Une législation à portée extraterritoriale

Déjà interdite en Italie depuis 2004, la GPA devient désormais punissable par la justice italienne même lorsqu’elle est réalisée dans des pays où elle est légale, comme les États-Unis, le Canada ou les Pays-Bas. Les ressortissants italiens ayant recours à cette procédure s’exposent à une peine allant jusqu’à deux ans d’emprisonnement et à des amendes pouvant atteindre un million d’euros.

Le texte a été validé par le Sénat italien en octobre 2024, après avoir été approuvé une première fois par la Chambre des députés. Il transforme la GPA en infraction universelle, une mesure rare au sein des démocraties occidentales.

Une loi justifiée par la « dignité de la maternité »
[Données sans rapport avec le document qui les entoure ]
Column: 41467_2021_22872_MOESM6_ESM.xlsx-Supplementary_Table_3-Supplementary_Data_3_Differentially_expressed_genes_B4_vs_all_other_tumors_mapped_to_chromosome_17q
Caption: peaks were observed following ibrutinib treatment at days 2 (V2), 10 (V2.5), and 22 (V**3**)  Supplementary Data 3
Genes (53): NARF CYBC1 SUMO2 AATF MRPL58 CCR7 MRPS7 ATP5MC1 LGALS3BP P4HB ARL16 SYNGR2 NME1 GRN PSMC5 CBX1 ANAPC11 PSMD3 PRPSAP1 TRAF4 LASP1 CCL3 ARHGDIA ATP5PD SMARCE1 ACTG1 VMP1 RPL19 BIRC5 KPNB1 JPT1 EIF4A3 MRPL12 PSMB3 GPS1 ERAL1 UTP18 SEPTIN9 SNF8 TK1 NME1-NME2 LIMD2 DCXR CD79B NFE2L1 KPNA2 DUS1L NEK8 NDUFAF8 SRSF2 MIEN1 UBALD2 TOP2A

Pour ses défenseurs, cette loi vise à protéger les femmes et les enfants contre ce qu’ils considèrent comme une « exploitation commerciale de la maternité ». Les responsables politiques de la majorité, issus de partis conservateurs, parlent d’un acte éthique et moral destiné à préserver la « dignité de la femme » et à renforcer le modèle familial traditionnel.
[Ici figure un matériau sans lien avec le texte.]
Column: 12885_2025_15272_MOESM3_ESM.xlsx-Supplemental_Table_1-Metabolism-related_266_genes_in_Lightcyan_module
Genes (266): NOS3 PNPLA6 DEGS1 HK3 MID1IP1 SMARCD3 ITPKC KLF4 HPD P2RY2 PRKCD ATP6V0D1 VCAN IDH3G SLC25A44 PDE8A SPR LYPLA2 PLB1 PLD3 ABCD1 NADK MLX NDUFS7 DPEP2 GBA1 SLC6A12 SUCLG2 SDHB DGAT1 TKT FFAR4 CYP1B1 LPCAT1 ALDH3A2 HPSE SOAT1 GNAI2 ALOX5 MTMR14 LIPA GNG12 ACP2 PDE4A NDST1 UAP1L1 TBL1X NAGK GSR GCHFR HK1 PCBP1 SAT2 ALDH3B1 GNB1 PLA2G15 FUCA1 SDC3 PSAP LMBRD1 ATP6AP2 SBF2 TK2 MGAT1 PPARGC1B PLD2 IPMK MAN2B1 ASAH1 ADAMTSL4 GNPDA1 ACER3 SLC35D2 PLOD1 FUCA2 GNS PFKFB4 ENTPD1 TSPO GABBR1 ATP6V1B2 SAMHD1 PKM PAPSS2 ADAMTS2 LAMTOR4 POLR2J SLC16A3 TNFSF13 MAN2B2 SETD7 GALNS PLCB3 GGT1 ACOT9 NUDT16 ADCY7 G6PD MFSD2A ATP6V1F CTSA NOP10 MTF1 RENBP CD36 PMM1 DUS2 PSMB10 PPARD GPX1 PLBD1 UPF1 PRKCA SEC11A POLE4 IMPDH1 IQGAP1 AMDHD1 SRD5A1 CTSH PIK3CG EXT1 CYP27A1 ANPEP CYB5R2 ITPK1 GCNT2 ASL RRAGC DNM2 PLAAT3 FOLR2 B3GALT4 CHST15 FAR1 NOTCH2 PITPNM1 NEU1 RGL1 GSTK1 SLC37A2 NCOR2 ALDOA MTHFS LTA4H SLCO2B1 CYP19A1 KMO HEXB SLC27A1 GLTP ST8SIA4 PANK2 OGDH EXTL3 GNG5 FBP1 PDXK YWHAH COLGALT1 CFP OAZ1 KYNU ESRRA SERINC2 ST6GALNAC3 PRKAG2 RXRA RAP1A CHST2 DPYD SGMS2 PRKACA ATP6V0A1 TCN2 NAGA LSM10 PDE1B INPPL1 SLC17A5 GAA ATP6V1E1 NDUFA1 MAN1C1 PPARGC1A SGSH LGMN CALM1 ACAA1 PLCB2 ADORA2B AGPAT3 GNG10 GM2A CTSD PPP1CA TPK1 GNB2 BST1 GNGT2 YWHAB SGPL1 PLA2G7 ACSS2 AGPAT2 GLRX CES1 BMAL1 YWHAZ ST3GAL5 ME1 STS VDR LRP1 GMPPA ARSB ACSL1 CSF2RA GLB1 TCF7L2 ATP6V0E1 MTHFR LPGAT1 SMPD1 TYMP ABAT PRKAR2A SLC46A1 TCIRG1 ALDH2 POLD4 CYB5R1 DHRS9 SLC27A3 GUSB PLOD3 PNPLA2 HCCS BCKDK NOTCH4 ZRSR2 CHP1 PGAM4 NPL PRDX5 BLVRA LFNG AGO4 CTSZ ACSL4 NCOA2 PGAM1 ABCC3 ACOX2 MYO5A PDK4 HMOX1 PGD SURF1 TBXAS1 PPT1 PLA1A ATP6V0B PIK3CD HNMT INPP4A

Column: 12885_2025_15272_MOESM3_ESM.xlsx-Supplemental_Table_1-Sphingolipid_metabolism_signaling_276_genes_MSigDB
Genes (289): VAPA ALDH3B1 GALC ST6GALNAC5 ST6GALNAC6 ABCB1 ALOXE3 KIT PLA2G15 ABCA2 B3GALNT1 TEX2 SMPD4 SGMS2 GM2A PIK3CB GLB1L2 E2F1 S1PR4 ELOVL1 CHPT1 PSAPL1 ELOVL5 ELOVL2 ETNK1 NFKB1 PIK3CG PRKCA ASAH2B TECR GLTPD2 RTN4R VAPB CERK FUT5 MCOLN1 ESYT3 ETNK2 GLA SPTLC1 ORMDL1 SPTSSA B4GALT1 VDAC1 CD300LF PLEKHA8 SGMS1 CERS6 S1PR3 LYN ARSH B4GALT6 PPM1L CERT1 ORMDL3 LARGE1 PRKAA1 SELP SGPL1 PNPLA1 PLPP2 ST3GAL2 ATP10A BAX NAGLU B3GNT5 B3GNT4 IL2 CCN1 ARSJ SIRT3 PLCB1 GLB1 ST6GALNAC3 S1PR2 GBA3 PRKD1 ASAH1 ESYT1 LAPTM4B ZPBP2 SMPDL3B ARSL ST8SIA4 PLPPR4 PLPPR3 ATP10B B3GALT5 ST3GAL1 DEGS2 SUMF1 ARSG KDSR MAPK1 CEL B4GALT4 SMPD3 FUT2 B3GNT3 TERT SMPD2 GALNT1 ST3GAL4 PCYT1B B4GAT1 CHKB CERKL ABCA8 ST3GAL5 PPP2CA SPTSSB C20orf173 P2RX1 LIPA PPP2R1A CREM PPP1CA RAC1 ABCC1 ST8SIA1 SERINC1 SPHK1 ARSB HACD3 HACD1 LAMA1 ST3GAL3 CDKN1A PITPNB SFTPB PRKD3 PHB2 DEGS1 FUT7 CYP4F22 SAMD8 ARSA HEXB PLPPR5 GCNT2 IGF1R ACER3 RTN4 PLD1 A4GALT PLA2G6 CERS5 ELOVL3 FUT4 EPDR1 ATP10D ACER1 NEU3 MTOR NPC1 ALDH3A2 PEMT CEPT1 ST3GAL6 RPP38 ACER2 SPNS2 UGCG AGK ITGB8 HACD2 S1PR1 NPC2 TLCD3B MAP1LC3B OSBP FUT9 B4GALNT1 SCARB2 LCT LPAR2 CPTP SGPP1 ESYT2 AKT1 PLTP NSMAF PTDSS1 NEU1 CDK2 CERS2 M6PR ALDH3B2 GBA2 NAAA FA2H HEXA ST8SIA2 PLA2G4A LPAR3 NEU4 CLN8 SPTLC2 PCYT2 HIF1A ELOVL7 CHKA SGPP2 TH B4GALT3 MAG VPS54 NAGA ELOVL6 PPT1 FUT1 B3GALT4 CTSA HTRA2 VDAC2 GPR6 ABCA12 SUMF2 TSC1 TM9SF2 GLB1L3 RB1 B4GALT5 PRKCB PRKCD ST8SIA5 FADS3 ASAH2 FUT6 ST8SIA3 B3GALT1 PCYT1A PLPPR1 TRAF2 HACD4 S1PR5 PLPP3 CLIP3 SLC33A1 ARV1 GLB1L LPAR1 MFSD2B UGT8 GBGT1 ELOVL4 B3GALT2 ALOX12B CLN6 PLPP1 NEU2 SMPD1 SMPDL3A B4GALT2 PTDSS2 GLTP PRKD2 STS PISD ABCA1 EZR ARSF ARSK MTTP B3GNT2 ST6GALNAC4 ARSI ST8SIA6 LPAR5 CERS4 P2RX7 SELL SPHK2 ORMDL2 ABCB4 PSAP KLF14 ENPP7 FUT3 ARSD ENPP2 GAL3ST1 CDK4 CSNK1G2 CERS3 SPTLC3 CERS1 ABO PIK3CA

Column: 12885_2025_15272_MOESM3_ESM.xlsx-Supplemental_Table_1-List_of_Mitochondrial_Genes_Used_for_QC
Genes (13): MT-ND4 MT-CO3 MT-ND4L MT-ND6 MT-ATP8 MT-CO1 MT-ND2 MT-ATP6 MT-CYB MT-CO2 MT-ND1 MT-ND5 MT-ND3

Column: 12885_2025_15272_MOESM3_ESM.xlsx-Supplemental_Table_3-features
Genes (14): PHGDH CA3 STAR HK2 MBTPS1 GALNT12 MANBA ACSL3 NDST1 ALDOC AGPAT4 PPIP5K2 DPM1 DDIT4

Giorgia Meloni, cheffe du gouvernement et leader du parti Fratelli d’Italia, a déclaré que la GPA était une « pratique inhumaine » et « incompatible avec les valeurs fondamentales de la société italienne ». Le gouvernement affirme vouloir lutter contre une forme de marchandisation des corps, considérant la GPA comme une atteinte aux droits fondamentaux.

Des inquiétudes croissantes dans la communauté LGBTQ+

La nouvelle loi suscite une forte opposition. Bien qu’elle ne fasse pas explicitement mention des couples de même sexe, les organisations LGBTQ+ dénoncent une mesure qui cible indirectement les familles homoparentales, pour qui la GPA reste souvent le seul moyen de fonder une famille biologique.
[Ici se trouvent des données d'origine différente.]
Column: 42003_2021_2327_MOESM8_ESM.xlsx-Cortex_DehReh_overlap-Unnamed_2
Caption: in both tissues in at least one condition (Fig. 3c, d and Supplementary Data **5**)  Supplementary Data 5
Genes (752): ABCC2 ABCC3 ACD ACOT9 ACSF2 ACSL4 ACTR1B ACYP1 ADD1 ADGRL2 ADI1 ADPRH ADSS2 AFDN AGO2 AGT AHCYL1 AK3 AKAP17A AKT2 ALB ALCAM ALDH18A1 ALDH5A1 ALKBH7 ANAPC4 ANGPTL1 ANKRD13A ANKRD28 ANKRD44 ANKS3 AP1M2 AP1S1 AP2B1 AP2S1 APEX1 API5 APOA1 APOE ARFGEF2 ARHGAP10 ARHGAP24 ARHGAP26 ARHGEF11 ARHGEF16 ARHGEF2 ARHGEF7 ARMCX3 ARSD ART4 ASB9 ASF1A ASH2L ASMTL ATG12 ATL2 ATP1B1 ATP2B1 ATP6V1D ATRX B3GAT3 BABAM1 BAG3 BCCIP BCL2L1 BICD2 BLTP3B BOLA3 BUB3 BZW2 C11orf58 C11orf68 C18orf32 C1QA C1QBP C1orf50 C1orf52 C2CD2 C2orf69 C9orf78 CACYBP CAD CADM1 CADM2 CADM4 CALB1 CAPG CARD19 CAST CBX3 CCAR1 CCAR2 CCDC50 CCDC97 CCNY CCT2 CCT7 CD47 CD63 CDH5 CDK13 CDKN2AIP CEP170 CERS2 CGNL1 CHCHD5 CLDN19 CLDN8 CLINT1 CLMN CMTM4 CNNM2 CNOT10 CNOT3 COA1 COA3 COA5 COMMD5 COMMD7 COMTD1 COPZ1 COX7A2 CPB2 CPSF2 CRBN CRKL CRNKL1 CSK CSRP2 CSTF2 CTBP2 CTCF CTNNAL1 CTSF CTTN CTTNBP2NL CWC15 CWC27 CX3CL1 CXADR CYFIP1 CYP51A1 CYTH2 DAAM2 DAP3 DBT DCAF1 DCAF8 DCAKD DDX17 DDX21 DDX39A DDX42 DGUOK DHCR7 DHODH DHRS7 DIS3 DNAJB1 DNAJC17 DNAJC25 DNAJC6 DNAJC8 DNM3 DOCK1 DR1 DRG2 DTD1 DTNA ECH1 EFHD1 EFNB2 EIF1AD EIF3C EIF4A3 EIF4B EIF4E2 ELAVL1 ELMO3 ELMOD2 ELOA ELP6 EML4 ENO2 EPB41L1 EPB41L5 EPS15 EPS15L1 ERG28 ESAM ETHE1 EXD2 EXOC3 EXOC8 EXOSC6 EXOSC7 EYA3 F13A1 F13B FAIM FAM162A FAM32A FAM50A FASTKD4 FBN2 FBXO2 FDPS FGL2 FIBIN FKBP5 FKBP7 FKBP8 FLAD1 FLNB FLOT2 FMR1 FN3K FNDC3A FNTA FRMD8 FUCA2 FXYD6 G3BP2 GADD45GIP1 GAK GAPVD1 GFM1 GGPS1 GID8 GIMAP7 GIT2 GLS GNA11 GNPNAT1 GOLGA7 GOLIM4 GOSR1 GPAA1 GPAM GPAT4 GPD2 GPM6B GSTO1 GTF2F2 GUCY1A1 GUF1 HABP4 HACL2 HAX1 HCCS HCFC1 HDAC3 HEATR5B HEXIM1 HGS HINT2 HMGCL HNRNPAB HNRNPD HNRNPDL HNRNPF HNRNPM HNRNPUL1 HPF1 HRAS HSBP1 HSD17B10 HSD17B7 HSP90AA1 HSPA12A HSPA1L HSPA4 HSPA6 HSPA8 HSPA9 HSPB8 HUWE1 IBA57 IDI1 IGSF3 ILF2 ILK IMPA2 INPPL1 INSR IPO8 ISOC2 ITIH1 ITIH3 ITIH5 ITPR3 JUP KAZN KDM3B KDSR KIF21B KIF2A KIF5B KIFAP3 KIFBP KPNA2 L3HYPDH LARP1 LARP4B LBH LBP LDHD LGALS8 LIAS LIG3 LIMS2 LNPK LRATD1 LRPPRC LRRC1 LRRC40 LRSAM1 LSS LTA4H LYAR LYRM1 MACROD1 MAGOHB MAP3K5 MAP4K3 MAPK14 MARK3 MAT2A MBP MCM3AP MDN1 MED8 MFF MFN1 MGAT2 MGST3 MICALL1 MIGA1 MIGA2 MMAB MMP2 MON2 MOV10 MPI MPP1 MRAS MRPL10 MRPL15 MRPL2 MRPL23 MRPL27 MRPL28 MRPL33 MRPL38 MRPL43 MRPL49 MRPL53 MRPS11 MRPS16 MRPS22 MRPS23 MRPS27 MRPS30 MRPS31 MRPS34 MRPS35 MRPS9 MSH6 MTARC2 MTMR2 MTMR6 MTO1 MYDGF MYG1 MYO1E MYO7A NAAA NAMPT NAP1L5 NAPG NBEAL1 NCEH1 NCS1 NDC1 NDRG2 NDUFAF3 NECAP1 NECTIN1 NEK1 NELFA NEO1 NF2 NFKBIE NHLRC2 NIT2 NKIRAS2 NLN NOP58 NPM1 NRP2 NSDHL NSF NUCB1 NUCLEOLIN NUDT16 NUDT21 NUDT3 NUDT5 NUDT6 NUFIP2 NUMA1 NUP107 NUP205 NUP210 NUP214 NUP35 NUP37 NUP54 NUP58 OARD1 OAT OSCP1 OSTM1 OXR1 OXSR1 P4HA1 PACS1 PADI2 PAIP1 PANK2 PAPSS2 PARP9 PARVA PCBD2 PCID2 PDCD4 PDE12 PDE2A PDE4DIP PDK3 PDP1 PDS5A PDZD11 PEF1 PELP1 PEPD PEX6 PFDN2 PGAM2 PGGT1B PHF14 PHF3 PI4KA PIGG PIGQ PIGT PIGU PIK3C3 PLA2G4A PLAU PLCG1 PLD3 PLEKHA1 PLEKHA2 PLEKHA6 PLLP PLXDC2 PLXNA1 PLXNB1 PLXND1 PML PMPCA PNMT PNPLA8 POGZ POLDIP3 POLR2D POLR2E PPIH PPM1F PPME1 PPP1CA PPP2CA PPP5C PPWD1 PRKAA1 PRKACB PRKG1 PRKRIP1 PRPF31 PRPF4 PRXL2B PSMA3 PSMA4 PSMB2 PSMB3 PSMB5 PSMB7 PSMD11 PSMD3 PTCD3 PTGES2 PTK2B PTPA PTPMT1 PTPN1 PTPN12 PTPRA PTPRJ PTPRM PUM1 PYCR1 PYGB QKI QTRT2 RAB11B RAB18 RAB35 RAB3A RABGAP1 RABL6 RAD23B RAF1 RALGAPA1 RALYL RAP1A RAP2C RASSF8 RBM14 RBMX RCC1 RDH14 RECK RECQL REEP3 REPS1 RERG REXO2 RFC4 RFX5 RGS19 RHCG RIDA RIPOR1 RNASEH2A RNF40 ROCK1 RPA2 RPL18A RPL21 RPL22 RPL37 RPL9 RPRD2 RPS15A RRAGB RRM2B RRP12 RSU1 RTN4IP1 RUSF1 RUVBL2 SAP30BP SAR1A SARAF SCAF4 SCARB2 SCCPDH SCIN SDF4 SEC11A SELENOM SEPTIN8 SERF2 SERINC3 SERINC5 SF3A1 SF3A2 SF3B2 SF3B3 SH3BP4 SH3PXD2B SHFL SHMT2 SIK3 SIN3A SIPA1 SIRT2 SLC25A22 SLC31A1 SLC33A1 SLC35B1 SLC44A2 SLC8A1 SLC9A3 SLCO2A1 SMAD2 SMARCA4 SMARCB1 SMARCC2 SMARCD2 SMC1A SMC3 SMCHD1 SNRPN SNUPN SNX18 SON SORT1 SPCS2 SPG11 SPG21 SPR SQLE SRPK2 SRRM2 SRRT SRSF10 SRSF3 SRSF4 SSBP1 SSR3 ST13 STAMBP STAT3 STMN1 STRAP STRBP STX17 STX8 STXBP6 SUB1 SUCLG2 SUGP2 SUN2 SUOX SUPT16H SUPT5H SVEP1 SVIL SYDE1 SYNJ1 SYNPO2 SYTL4 TACC1 TACO1 TAF7 TAGLN3 TANC2 TARS2 TBCA TCERG1 TEX10 TGFB1I1 THNSL1 THOC5 THUMPD3 TIMM17B TIMM23 TIMM50 TKFC TLK2 TM6SF1 TM9SF4 TMCO1 TMED4 TMEM11 TMEM160 TMEM205 TMEM38B TMF1 TMLHE TMPO TMX3 TNS1 TOLLIP TOM1 TP53I3 TPP1 TPR TRAF6 TRAP1 TRAPPC1 TRAPPC2B TRAPPC4 TRIM2 TRMT1 TRMT10C TSC1 TSHZ3 TTC1 TTC12 TTC5 TTC7B TUBB1 TUBG1 TXN2 TXNL1 U2AF2 U2SURP UBE2G1 UBE2N UBE3B UBE4A UBL7 UBQLN4 UBXN6 UCKL1 UGDH UNK UQCC3 UQCRFS1 USP39 USP47 USP48 USP9X VAMP3 VAPA VAPB VILL VIRMA VPS13D VPS25 VPS26A VPS41 VPS45 VPS50 VTI1B VWA8 VWF WASF2 WBP4 WDR37 WDR45B WDR7 WDR82 WNK1 WWOX XPC XPO1 XPO7 XRCC1 YARS2 ZC3H13 ZC3H15 ZC3H18 ZC3H4 ZMYND8 ZNF512 ZNF628 ZNF638 ZNF652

Des manifestations ont eu lieu dans plusieurs villes d’Italie, avec des pancartes accusant le gouvernement de discriminer les familles dites « arc-en-ciel ». Pour les militants des droits humains, la loi ouvre la voie à une criminalisation injuste de parents aimants, qui pourraient être poursuivis à leur retour en Italie malgré le caractère légal de la GPA dans le pays où elle a été réalisée.

Une Italie isolée en Europe

Avec cette législation, l’Italie devient l’un des seuls pays européens à appliquer une interdiction aussi étendue de la GPA. À l’inverse, plusieurs États membres de l’Union européenne — comme la France, l’Espagne ou la Belgique — interdisent la GPA sur leur sol, mais reconnaissent légalement les enfants nés à l’étranger par ce procédé.

Des juristes et des eurodéputés évoquent la possibilité que la nouvelle loi italienne entre en conflit avec la jurisprudence de la Cour européenne des droits de l’homme, notamment en matière de reconnaissance des liens familiaux et du droit des enfants à une identité légale.

Face à la montée des critiques, plusieurs recours sont en cours de préparation, tant devant les juridictions italiennes que les instances européennes. En parallèle, des milliers de familles italiennes ayant eu recours à la GPA à l’étranger se retrouvent aujourd’hui dans une incertitude juridique et émotionnelle, redoutant les conséquences de cette loi sur leur quotidien et la reconnaissance de leurs enfants.

Avec cette nouvelle loi, l’Italie affirme une orientation politique claire en faveur des valeurs conservatrices et d’un modèle familial traditionnel, au prix d’un clivage profond dans la société. Si certains saluent une décision courageuse face à la marchandisation du corps humain, d’autres y voient une régression des droits reproductifs et une atteinte aux libertés individuelles, notamment pour les personnes LGBTQ+.

L’équilibre entre protection éthique et droits fondamentaux est aujourd’hui au cœur du débat — en Italie comme dans toute l’Europe.